§ **INSTRUCTIONS FOR THE TASK**: Copy nothing before the line containing "Gpam, Crls1". Reproduce that line and all that follow, exactly, through the end of the records.
--- START ---
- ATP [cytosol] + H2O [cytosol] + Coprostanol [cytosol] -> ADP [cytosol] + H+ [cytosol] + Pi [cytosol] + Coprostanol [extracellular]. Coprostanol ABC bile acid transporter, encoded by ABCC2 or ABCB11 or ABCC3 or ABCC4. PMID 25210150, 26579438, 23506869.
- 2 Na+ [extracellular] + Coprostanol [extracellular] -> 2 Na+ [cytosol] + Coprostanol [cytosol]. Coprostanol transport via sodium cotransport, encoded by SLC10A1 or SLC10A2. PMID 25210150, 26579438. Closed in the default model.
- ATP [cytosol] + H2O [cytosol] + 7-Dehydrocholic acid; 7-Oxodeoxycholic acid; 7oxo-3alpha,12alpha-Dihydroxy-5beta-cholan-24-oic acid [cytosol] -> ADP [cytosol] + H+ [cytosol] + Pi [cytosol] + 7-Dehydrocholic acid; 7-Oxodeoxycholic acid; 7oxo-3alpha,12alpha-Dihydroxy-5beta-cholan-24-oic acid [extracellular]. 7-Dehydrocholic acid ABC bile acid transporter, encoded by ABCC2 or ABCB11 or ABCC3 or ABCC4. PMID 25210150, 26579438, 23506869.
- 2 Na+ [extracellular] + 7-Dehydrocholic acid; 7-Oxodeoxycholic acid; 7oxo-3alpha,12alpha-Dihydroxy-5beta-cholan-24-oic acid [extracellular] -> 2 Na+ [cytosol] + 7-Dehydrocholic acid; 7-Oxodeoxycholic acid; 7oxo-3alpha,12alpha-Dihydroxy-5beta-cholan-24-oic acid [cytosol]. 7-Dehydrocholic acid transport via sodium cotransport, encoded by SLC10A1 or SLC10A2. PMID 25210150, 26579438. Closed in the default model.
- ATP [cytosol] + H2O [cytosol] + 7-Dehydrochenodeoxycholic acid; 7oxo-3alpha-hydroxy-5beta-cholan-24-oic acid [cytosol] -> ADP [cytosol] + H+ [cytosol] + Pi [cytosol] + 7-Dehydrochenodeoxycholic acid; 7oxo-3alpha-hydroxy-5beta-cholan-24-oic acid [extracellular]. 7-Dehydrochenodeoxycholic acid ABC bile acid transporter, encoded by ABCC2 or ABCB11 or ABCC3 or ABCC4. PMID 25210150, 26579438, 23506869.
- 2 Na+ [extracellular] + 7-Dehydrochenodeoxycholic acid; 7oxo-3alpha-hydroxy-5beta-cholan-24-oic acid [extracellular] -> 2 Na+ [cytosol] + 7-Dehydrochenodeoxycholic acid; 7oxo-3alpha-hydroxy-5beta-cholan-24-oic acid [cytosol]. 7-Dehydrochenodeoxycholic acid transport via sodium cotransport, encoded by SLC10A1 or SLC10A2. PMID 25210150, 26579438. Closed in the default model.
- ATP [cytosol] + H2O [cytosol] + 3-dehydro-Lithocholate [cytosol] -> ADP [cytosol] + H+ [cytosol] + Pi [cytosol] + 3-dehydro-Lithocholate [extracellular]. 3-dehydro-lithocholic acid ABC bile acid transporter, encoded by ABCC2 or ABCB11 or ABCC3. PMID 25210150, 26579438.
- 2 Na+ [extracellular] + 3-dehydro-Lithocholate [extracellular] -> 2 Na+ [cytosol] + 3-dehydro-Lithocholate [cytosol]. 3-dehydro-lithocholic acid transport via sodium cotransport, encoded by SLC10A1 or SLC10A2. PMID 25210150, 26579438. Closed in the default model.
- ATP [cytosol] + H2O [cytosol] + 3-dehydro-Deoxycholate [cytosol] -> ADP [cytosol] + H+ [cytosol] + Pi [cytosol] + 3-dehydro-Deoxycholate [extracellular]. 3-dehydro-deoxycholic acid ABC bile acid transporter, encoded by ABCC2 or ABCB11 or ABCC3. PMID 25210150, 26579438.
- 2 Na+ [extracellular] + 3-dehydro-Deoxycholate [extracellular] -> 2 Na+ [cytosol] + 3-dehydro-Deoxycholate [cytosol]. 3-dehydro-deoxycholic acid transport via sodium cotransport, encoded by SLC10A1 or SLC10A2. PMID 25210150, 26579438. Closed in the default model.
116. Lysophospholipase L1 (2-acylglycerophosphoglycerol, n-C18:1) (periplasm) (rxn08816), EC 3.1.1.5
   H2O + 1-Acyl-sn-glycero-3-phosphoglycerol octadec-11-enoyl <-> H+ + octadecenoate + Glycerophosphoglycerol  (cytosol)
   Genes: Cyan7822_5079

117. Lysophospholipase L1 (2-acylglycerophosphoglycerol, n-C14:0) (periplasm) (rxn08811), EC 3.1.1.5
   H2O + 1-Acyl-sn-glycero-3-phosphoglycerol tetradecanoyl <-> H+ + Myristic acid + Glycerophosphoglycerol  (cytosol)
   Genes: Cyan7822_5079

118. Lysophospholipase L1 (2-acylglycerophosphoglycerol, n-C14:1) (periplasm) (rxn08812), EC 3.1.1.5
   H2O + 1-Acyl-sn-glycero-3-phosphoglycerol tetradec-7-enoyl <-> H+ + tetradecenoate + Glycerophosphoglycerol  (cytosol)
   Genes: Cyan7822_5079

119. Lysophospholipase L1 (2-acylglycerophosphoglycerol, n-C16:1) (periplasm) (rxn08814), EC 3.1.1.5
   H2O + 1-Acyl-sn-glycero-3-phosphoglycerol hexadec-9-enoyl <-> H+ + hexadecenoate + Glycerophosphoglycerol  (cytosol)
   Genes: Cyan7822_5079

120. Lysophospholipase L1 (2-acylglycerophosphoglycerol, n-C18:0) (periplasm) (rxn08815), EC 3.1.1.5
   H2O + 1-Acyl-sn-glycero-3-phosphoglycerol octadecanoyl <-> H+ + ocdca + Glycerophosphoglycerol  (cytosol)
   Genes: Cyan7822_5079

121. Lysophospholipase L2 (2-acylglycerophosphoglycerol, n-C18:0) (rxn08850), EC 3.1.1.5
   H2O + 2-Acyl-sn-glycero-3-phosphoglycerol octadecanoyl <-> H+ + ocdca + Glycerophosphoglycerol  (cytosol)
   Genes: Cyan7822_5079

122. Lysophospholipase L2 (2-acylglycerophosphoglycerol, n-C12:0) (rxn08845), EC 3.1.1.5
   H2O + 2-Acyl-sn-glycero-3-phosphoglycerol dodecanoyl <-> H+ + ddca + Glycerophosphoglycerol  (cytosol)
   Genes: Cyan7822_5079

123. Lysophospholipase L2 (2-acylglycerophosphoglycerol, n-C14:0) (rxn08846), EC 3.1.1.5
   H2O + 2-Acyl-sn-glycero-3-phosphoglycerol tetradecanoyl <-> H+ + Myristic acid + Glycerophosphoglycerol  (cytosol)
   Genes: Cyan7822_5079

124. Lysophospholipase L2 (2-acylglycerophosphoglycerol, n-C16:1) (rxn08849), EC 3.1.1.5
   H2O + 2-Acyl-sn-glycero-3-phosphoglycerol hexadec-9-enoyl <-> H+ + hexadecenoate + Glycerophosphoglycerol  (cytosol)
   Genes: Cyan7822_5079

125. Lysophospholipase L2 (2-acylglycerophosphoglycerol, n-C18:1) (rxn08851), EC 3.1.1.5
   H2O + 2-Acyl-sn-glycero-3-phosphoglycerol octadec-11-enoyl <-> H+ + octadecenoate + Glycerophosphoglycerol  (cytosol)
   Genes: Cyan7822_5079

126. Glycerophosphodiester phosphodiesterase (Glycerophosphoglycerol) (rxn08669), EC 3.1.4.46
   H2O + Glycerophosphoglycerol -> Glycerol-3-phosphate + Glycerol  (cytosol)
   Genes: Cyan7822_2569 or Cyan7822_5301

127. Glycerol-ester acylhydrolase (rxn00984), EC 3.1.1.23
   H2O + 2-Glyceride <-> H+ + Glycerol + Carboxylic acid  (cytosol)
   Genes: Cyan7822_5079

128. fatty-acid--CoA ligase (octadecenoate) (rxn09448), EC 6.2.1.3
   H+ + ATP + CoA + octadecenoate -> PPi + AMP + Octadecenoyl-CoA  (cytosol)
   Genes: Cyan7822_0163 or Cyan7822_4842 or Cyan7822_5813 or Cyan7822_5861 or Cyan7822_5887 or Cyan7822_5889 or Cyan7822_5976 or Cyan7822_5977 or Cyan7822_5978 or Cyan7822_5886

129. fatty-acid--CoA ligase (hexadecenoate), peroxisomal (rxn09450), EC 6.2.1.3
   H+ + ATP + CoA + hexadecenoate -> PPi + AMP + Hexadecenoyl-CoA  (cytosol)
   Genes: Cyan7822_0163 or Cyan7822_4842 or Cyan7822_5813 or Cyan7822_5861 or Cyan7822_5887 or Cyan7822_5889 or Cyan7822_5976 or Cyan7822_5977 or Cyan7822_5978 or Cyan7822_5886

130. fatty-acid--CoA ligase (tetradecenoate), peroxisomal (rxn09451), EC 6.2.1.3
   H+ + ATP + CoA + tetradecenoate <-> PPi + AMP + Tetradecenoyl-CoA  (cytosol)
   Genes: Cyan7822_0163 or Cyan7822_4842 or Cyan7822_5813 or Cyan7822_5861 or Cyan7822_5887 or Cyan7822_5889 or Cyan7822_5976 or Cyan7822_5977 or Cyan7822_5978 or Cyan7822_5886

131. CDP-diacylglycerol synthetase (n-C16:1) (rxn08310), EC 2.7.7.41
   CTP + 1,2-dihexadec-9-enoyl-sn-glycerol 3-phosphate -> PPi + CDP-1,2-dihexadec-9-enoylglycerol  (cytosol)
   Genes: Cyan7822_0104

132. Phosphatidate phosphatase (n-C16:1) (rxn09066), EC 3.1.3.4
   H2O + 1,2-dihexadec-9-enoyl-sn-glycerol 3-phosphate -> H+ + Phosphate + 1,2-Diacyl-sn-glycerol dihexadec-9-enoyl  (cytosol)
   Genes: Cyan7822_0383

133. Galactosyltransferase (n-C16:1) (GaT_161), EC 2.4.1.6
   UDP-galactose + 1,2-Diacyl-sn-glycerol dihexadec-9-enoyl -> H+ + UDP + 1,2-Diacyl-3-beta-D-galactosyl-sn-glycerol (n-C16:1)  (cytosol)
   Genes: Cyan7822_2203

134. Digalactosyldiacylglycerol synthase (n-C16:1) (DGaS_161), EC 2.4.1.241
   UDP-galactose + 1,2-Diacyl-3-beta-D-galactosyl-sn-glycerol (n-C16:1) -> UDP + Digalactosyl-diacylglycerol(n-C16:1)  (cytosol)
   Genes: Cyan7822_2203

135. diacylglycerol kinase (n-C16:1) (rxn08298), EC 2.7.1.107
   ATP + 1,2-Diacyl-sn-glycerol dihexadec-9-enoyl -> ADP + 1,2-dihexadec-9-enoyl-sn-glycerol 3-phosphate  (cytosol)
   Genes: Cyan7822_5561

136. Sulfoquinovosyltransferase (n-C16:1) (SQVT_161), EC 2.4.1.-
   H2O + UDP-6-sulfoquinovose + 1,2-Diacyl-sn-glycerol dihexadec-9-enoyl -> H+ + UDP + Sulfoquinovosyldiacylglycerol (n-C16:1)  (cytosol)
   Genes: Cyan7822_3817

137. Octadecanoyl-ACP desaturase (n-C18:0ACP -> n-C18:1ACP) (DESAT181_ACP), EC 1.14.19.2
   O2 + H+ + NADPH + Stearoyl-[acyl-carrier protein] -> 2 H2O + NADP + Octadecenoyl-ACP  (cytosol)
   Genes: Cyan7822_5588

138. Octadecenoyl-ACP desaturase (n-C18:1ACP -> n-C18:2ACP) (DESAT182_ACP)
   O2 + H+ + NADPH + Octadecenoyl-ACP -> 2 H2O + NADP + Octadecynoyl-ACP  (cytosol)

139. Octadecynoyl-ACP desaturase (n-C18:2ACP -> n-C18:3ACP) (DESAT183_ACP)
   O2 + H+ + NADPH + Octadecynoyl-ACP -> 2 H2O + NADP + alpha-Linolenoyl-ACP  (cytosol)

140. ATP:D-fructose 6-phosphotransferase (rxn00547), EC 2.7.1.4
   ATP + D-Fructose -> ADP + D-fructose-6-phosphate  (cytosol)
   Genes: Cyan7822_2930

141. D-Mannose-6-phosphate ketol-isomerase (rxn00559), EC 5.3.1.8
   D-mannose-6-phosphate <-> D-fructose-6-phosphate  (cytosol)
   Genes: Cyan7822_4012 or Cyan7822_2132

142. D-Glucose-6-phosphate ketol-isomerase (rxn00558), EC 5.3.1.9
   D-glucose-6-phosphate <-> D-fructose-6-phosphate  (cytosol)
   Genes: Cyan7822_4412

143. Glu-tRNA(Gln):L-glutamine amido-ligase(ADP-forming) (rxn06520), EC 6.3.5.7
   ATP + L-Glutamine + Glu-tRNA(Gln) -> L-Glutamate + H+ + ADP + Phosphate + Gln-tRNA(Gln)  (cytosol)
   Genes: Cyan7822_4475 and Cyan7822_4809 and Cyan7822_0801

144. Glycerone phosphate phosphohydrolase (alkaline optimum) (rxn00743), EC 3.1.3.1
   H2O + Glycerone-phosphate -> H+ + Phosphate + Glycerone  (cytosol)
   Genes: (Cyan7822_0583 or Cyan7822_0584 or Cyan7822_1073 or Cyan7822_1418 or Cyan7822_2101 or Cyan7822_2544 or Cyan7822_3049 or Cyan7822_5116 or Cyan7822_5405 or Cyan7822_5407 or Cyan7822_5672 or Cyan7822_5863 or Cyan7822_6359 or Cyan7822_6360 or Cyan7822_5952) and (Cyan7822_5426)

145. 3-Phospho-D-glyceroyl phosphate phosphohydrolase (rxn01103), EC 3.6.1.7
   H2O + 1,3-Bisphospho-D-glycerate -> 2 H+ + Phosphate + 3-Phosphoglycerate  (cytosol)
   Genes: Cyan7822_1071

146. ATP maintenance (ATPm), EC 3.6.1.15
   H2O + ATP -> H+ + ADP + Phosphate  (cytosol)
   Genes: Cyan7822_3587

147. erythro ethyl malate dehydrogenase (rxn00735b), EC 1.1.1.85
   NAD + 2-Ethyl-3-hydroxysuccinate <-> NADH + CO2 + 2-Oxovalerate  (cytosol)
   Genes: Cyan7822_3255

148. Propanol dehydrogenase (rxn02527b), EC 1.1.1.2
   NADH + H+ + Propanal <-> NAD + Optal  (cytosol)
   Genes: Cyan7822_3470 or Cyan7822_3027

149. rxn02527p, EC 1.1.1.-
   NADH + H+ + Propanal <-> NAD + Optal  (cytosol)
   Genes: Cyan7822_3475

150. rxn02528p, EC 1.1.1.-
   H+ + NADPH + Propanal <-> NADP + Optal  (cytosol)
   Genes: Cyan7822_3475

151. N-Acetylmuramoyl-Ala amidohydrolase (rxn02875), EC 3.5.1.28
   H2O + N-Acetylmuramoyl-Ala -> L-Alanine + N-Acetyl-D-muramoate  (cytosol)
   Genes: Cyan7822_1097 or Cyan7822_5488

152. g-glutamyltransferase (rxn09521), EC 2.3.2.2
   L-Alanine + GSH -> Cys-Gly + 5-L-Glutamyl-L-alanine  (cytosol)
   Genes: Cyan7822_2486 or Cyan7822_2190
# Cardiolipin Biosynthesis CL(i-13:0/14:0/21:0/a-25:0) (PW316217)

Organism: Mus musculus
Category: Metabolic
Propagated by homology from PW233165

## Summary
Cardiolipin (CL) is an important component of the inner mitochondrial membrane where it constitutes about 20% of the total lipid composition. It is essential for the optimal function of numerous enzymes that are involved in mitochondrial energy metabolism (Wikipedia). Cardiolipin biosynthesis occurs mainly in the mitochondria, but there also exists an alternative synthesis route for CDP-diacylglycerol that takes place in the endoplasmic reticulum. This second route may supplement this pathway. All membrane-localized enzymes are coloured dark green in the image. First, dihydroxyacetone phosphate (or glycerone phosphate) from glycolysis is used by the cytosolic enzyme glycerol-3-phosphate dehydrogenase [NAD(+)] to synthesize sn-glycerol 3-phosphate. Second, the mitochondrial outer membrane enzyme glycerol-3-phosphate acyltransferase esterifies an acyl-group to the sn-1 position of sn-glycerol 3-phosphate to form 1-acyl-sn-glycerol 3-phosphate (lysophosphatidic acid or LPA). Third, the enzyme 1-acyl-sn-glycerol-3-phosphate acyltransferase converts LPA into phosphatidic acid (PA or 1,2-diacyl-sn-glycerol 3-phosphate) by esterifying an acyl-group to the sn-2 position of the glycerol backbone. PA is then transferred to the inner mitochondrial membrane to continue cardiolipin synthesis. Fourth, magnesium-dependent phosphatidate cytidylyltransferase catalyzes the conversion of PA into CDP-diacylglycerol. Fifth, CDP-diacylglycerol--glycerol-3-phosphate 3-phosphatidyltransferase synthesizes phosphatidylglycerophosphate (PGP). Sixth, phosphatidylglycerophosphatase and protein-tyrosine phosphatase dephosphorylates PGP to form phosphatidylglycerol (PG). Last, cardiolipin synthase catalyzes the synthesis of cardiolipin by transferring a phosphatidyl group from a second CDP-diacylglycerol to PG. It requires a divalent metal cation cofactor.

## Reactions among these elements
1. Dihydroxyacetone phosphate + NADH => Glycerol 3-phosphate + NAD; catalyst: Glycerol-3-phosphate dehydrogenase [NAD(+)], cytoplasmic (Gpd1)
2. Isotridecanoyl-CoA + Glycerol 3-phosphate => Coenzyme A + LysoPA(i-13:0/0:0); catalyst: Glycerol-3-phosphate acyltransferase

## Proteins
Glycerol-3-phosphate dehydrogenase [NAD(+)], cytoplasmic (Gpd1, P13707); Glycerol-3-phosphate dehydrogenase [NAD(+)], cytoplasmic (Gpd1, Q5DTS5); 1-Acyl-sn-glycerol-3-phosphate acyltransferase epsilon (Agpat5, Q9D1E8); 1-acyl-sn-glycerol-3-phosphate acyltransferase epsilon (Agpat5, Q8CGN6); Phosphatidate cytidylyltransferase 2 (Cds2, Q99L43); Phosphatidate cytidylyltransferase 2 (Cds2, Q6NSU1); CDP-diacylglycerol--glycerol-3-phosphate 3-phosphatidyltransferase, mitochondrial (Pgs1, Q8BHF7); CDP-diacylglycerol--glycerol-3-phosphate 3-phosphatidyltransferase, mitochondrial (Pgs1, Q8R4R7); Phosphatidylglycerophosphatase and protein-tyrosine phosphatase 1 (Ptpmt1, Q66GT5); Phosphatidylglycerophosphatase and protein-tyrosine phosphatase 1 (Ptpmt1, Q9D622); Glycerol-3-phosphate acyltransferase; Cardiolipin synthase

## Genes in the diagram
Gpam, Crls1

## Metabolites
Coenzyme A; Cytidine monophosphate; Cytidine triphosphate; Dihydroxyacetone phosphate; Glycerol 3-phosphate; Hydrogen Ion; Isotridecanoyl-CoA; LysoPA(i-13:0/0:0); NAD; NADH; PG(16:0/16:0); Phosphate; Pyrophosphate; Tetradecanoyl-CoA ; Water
--- END ---
§ **THE ANSWER**:
Gpam, Crls1

## Metabolites
Coenzyme A; Cytidine monophosphate; Cytidine triphosphate; Dihydroxyacetone phosphate; Glycerol 3-phosphate; Hydrogen Ion; Isotridecanoyl-CoA; LysoPA(i-13:0/0:0); NAD; NADH; PG(16:0/16:0); Phosphate; Pyrophosphate; Tetradecanoyl-CoA ; Water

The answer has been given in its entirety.